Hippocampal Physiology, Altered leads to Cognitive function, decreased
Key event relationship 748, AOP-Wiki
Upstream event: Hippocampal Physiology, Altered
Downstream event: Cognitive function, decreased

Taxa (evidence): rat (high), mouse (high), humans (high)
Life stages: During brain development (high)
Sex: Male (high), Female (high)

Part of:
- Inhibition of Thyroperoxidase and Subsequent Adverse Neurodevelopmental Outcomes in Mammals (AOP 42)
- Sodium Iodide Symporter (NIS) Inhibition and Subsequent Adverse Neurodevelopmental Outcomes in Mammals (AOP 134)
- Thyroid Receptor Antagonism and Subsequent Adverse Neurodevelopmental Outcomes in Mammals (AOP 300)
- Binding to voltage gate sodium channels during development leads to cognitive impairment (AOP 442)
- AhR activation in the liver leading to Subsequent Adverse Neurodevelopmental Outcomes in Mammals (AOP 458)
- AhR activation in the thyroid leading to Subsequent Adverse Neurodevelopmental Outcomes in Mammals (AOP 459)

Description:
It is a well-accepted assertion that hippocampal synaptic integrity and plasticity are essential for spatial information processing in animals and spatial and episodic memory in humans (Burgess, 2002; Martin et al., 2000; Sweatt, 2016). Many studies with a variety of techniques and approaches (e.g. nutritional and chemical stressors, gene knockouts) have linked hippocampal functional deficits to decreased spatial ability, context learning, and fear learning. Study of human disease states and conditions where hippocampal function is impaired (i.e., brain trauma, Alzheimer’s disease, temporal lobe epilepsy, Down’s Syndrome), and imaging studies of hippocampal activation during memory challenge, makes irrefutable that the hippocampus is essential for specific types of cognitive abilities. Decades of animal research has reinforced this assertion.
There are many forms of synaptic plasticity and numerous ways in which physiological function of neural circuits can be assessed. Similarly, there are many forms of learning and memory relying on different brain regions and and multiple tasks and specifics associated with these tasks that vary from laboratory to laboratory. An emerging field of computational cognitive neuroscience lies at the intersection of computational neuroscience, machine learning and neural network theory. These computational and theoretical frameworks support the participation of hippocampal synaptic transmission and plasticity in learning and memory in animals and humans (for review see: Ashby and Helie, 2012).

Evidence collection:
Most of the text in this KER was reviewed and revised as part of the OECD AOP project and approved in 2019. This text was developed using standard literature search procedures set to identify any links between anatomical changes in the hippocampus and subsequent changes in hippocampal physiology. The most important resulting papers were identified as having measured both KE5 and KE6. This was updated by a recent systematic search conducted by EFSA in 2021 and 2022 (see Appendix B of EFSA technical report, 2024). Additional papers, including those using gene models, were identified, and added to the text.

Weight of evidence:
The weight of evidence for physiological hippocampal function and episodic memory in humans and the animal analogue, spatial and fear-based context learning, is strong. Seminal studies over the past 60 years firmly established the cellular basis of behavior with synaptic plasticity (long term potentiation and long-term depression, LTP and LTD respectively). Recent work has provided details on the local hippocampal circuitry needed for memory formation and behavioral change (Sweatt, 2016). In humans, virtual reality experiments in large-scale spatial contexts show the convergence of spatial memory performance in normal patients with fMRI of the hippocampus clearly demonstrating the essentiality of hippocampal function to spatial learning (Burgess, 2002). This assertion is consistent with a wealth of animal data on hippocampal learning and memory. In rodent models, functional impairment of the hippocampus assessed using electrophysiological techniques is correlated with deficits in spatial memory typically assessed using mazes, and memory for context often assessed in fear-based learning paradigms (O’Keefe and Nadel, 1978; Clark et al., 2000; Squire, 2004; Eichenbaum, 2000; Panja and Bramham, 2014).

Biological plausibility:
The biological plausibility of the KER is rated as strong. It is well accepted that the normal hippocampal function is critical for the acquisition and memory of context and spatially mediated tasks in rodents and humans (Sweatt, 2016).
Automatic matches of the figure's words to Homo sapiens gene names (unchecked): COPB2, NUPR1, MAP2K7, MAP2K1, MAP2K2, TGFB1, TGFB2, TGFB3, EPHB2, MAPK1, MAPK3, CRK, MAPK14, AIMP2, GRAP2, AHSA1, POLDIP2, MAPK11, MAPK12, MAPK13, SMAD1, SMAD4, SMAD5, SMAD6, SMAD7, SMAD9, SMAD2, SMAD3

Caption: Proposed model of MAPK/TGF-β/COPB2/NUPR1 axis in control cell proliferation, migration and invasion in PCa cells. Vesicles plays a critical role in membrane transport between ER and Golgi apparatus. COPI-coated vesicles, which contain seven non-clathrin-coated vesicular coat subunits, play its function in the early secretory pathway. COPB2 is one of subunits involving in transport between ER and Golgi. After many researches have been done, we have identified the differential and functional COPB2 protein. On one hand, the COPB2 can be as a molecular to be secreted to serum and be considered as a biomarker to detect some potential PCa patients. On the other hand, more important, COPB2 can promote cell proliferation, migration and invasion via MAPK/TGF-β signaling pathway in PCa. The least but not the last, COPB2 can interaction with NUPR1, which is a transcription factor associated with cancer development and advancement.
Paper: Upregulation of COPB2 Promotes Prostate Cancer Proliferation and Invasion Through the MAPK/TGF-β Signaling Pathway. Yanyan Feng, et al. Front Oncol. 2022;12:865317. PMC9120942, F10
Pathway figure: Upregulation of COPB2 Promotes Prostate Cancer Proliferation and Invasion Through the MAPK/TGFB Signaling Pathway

....

=== Requirement ===
The listing is to be retyped in full, exactly as shown.

=== Result ===
Hippocampal Physiology, Altered leads to Cognitive function, decreased
Key event relationship 748, AOP-Wiki
Upstream event: Hippocampal Physiology, Altered
Downstream event: Cognitive function, decreased

Taxa (evidence): rat (high), mouse (high), humans (high)
Life stages: During brain development (high)
Sex: Male (high), Female (high)

Part of:
- Inhibition of Thyroperoxidase and Subsequent Adverse Neurodevelopmental Outcomes in Mammals (AOP 42)
- Sodium Iodide Symporter (NIS) Inhibition and Subsequent Adverse Neurodevelopmental Outcomes in Mammals (AOP 134)
- Thyroid Receptor Antagonism and Subsequent Adverse Neurodevelopmental Outcomes in Mammals (AOP 300)
- Binding to voltage gate sodium channels during development leads to cognitive impairment (AOP 442)
- AhR activation in the liver leading to Subsequent Adverse Neurodevelopmental Outcomes in Mammals (AOP 458)
- AhR activation in the thyroid leading to Subsequent Adverse Neurodevelopmental Outcomes in Mammals (AOP 459)

Description:
It is a well-accepted assertion that hippocampal synaptic integrity and plasticity are essential for spatial information processing in animals and spatial and episodic memory in humans (Burgess, 2002; Martin et al., 2000; Sweatt, 2016). Many studies with a variety of techniques and approaches (e.g. nutritional and chemical stressors, gene knockouts) have linked hippocampal functional deficits to decreased spatial ability, context learning, and fear learning. Study of human disease states and conditions where hippocampal function is impaired (i.e., brain trauma, Alzheimer’s disease, temporal lobe epilepsy, Down’s Syndrome), and imaging studies of hippocampal activation during memory challenge, makes irrefutable that the hippocampus is essential for specific types of cognitive abilities. Decades of animal research has reinforced this assertion.
There are many forms of synaptic plasticity and numerous ways in which physiological function of neural circuits can be assessed. Similarly, there are many forms of learning and memory relying on different brain regions and and multiple tasks and specifics associated with these tasks that vary from laboratory to laboratory. An emerging field of computational cognitive neuroscience lies at the intersection of computational neuroscience, machine learning and neural network theory. These computational and theoretical frameworks support the participation of hippocampal synaptic transmission and plasticity in learning and memory in animals and humans (for review see: Ashby and Helie, 2012).

Evidence collection:
Most of the text in this KER was reviewed and revised as part of the OECD AOP project and approved in 2019. This text was developed using standard literature search procedures set to identify any links between anatomical changes in the hippocampus and subsequent changes in hippocampal physiology. The most important resulting papers were identified as having measured both KE5 and KE6. This was updated by a recent systematic search conducted by EFSA in 2021 and 2022 (see Appendix B of EFSA technical report, 2024). Additional papers, including those using gene models, were identified, and added to the text.

Weight of evidence:
The weight of evidence for physiological hippocampal function and episodic memory in humans and the animal analogue, spatial and fear-based context learning, is strong. Seminal studies over the past 60 years firmly established the cellular basis of behavior with synaptic plasticity (long term potentiation and long-term depression, LTP and LTD respectively). Recent work has provided details on the local hippocampal circuitry needed for memory formation and behavioral change (Sweatt, 2016). In humans, virtual reality experiments in large-scale spatial contexts show the convergence of spatial memory performance in normal patients with fMRI of the hippocampus clearly demonstrating the essentiality of hippocampal function to spatial learning (Burgess, 2002). This assertion is consistent with a wealth of animal data on hippocampal learning and memory. In rodent models, functional impairment of the hippocampus assessed using electrophysiological techniques is correlated with deficits in spatial memory typically assessed using mazes, and memory for context often assessed in fear-based learning paradigms (O’Keefe and Nadel, 1978; Clark et al., 2000; Squire, 2004; Eichenbaum, 2000; Panja and Bramham, 2014).

Biological plausibility:
The biological plausibility of the KER is rated as strong. It is well accepted that the normal hippocampal function is critical for the acquisition and memory of context and spatially mediated tasks in rodents and humans (Sweatt, 2016).
Automatic matches of the figure's words to Homo sapiens gene names (unchecked): COPB2, NUPR1, MAP2K7, MAP2K1, MAP2K2, TGFB1, TGFB2, TGFB3, EPHB2, MAPK1, MAPK3, CRK, MAPK14, AIMP2, GRAP2, AHSA1, POLDIP2, MAPK11, MAPK12, MAPK13, SMAD1, SMAD4, SMAD5, SMAD6, SMAD7, SMAD9, SMAD2, SMAD3

Caption: Proposed model of MAPK/TGF-β/COPB2/NUPR1 axis in control cell proliferation, migration and invasion in PCa cells. Vesicles plays a critical role in membrane transport between ER and Golgi apparatus. COPI-coated vesicles, which contain seven non-clathrin-coated vesicular coat subunits, play its function in the early secretory pathway. COPB2 is one of subunits involving in transport between ER and Golgi. After many researches have been done, we have identified the differential and functional COPB2 protein. On one hand, the COPB2 can be as a molecular to be secreted to serum and be considered as a biomarker to detect some potential PCa patients. On the other hand, more important, COPB2 can promote cell proliferation, migration and invasion via MAPK/TGF-β signaling pathway in PCa. The least but not the last, COPB2 can interaction with NUPR1, which is a transcription factor associated with cancer development and advancement.
Paper: Upregulation of COPB2 Promotes Prostate Cancer Proliferation and Invasion Through the MAPK/TGF-β Signaling Pathway. Yanyan Feng, et al. Front Oncol. 2022;12:865317. PMC9120942, F10
Pathway figure: Upregulation of COPB2 Promotes Prostate Cancer Proliferation and Invasion Through the MAPK/TGFB Signaling Pathway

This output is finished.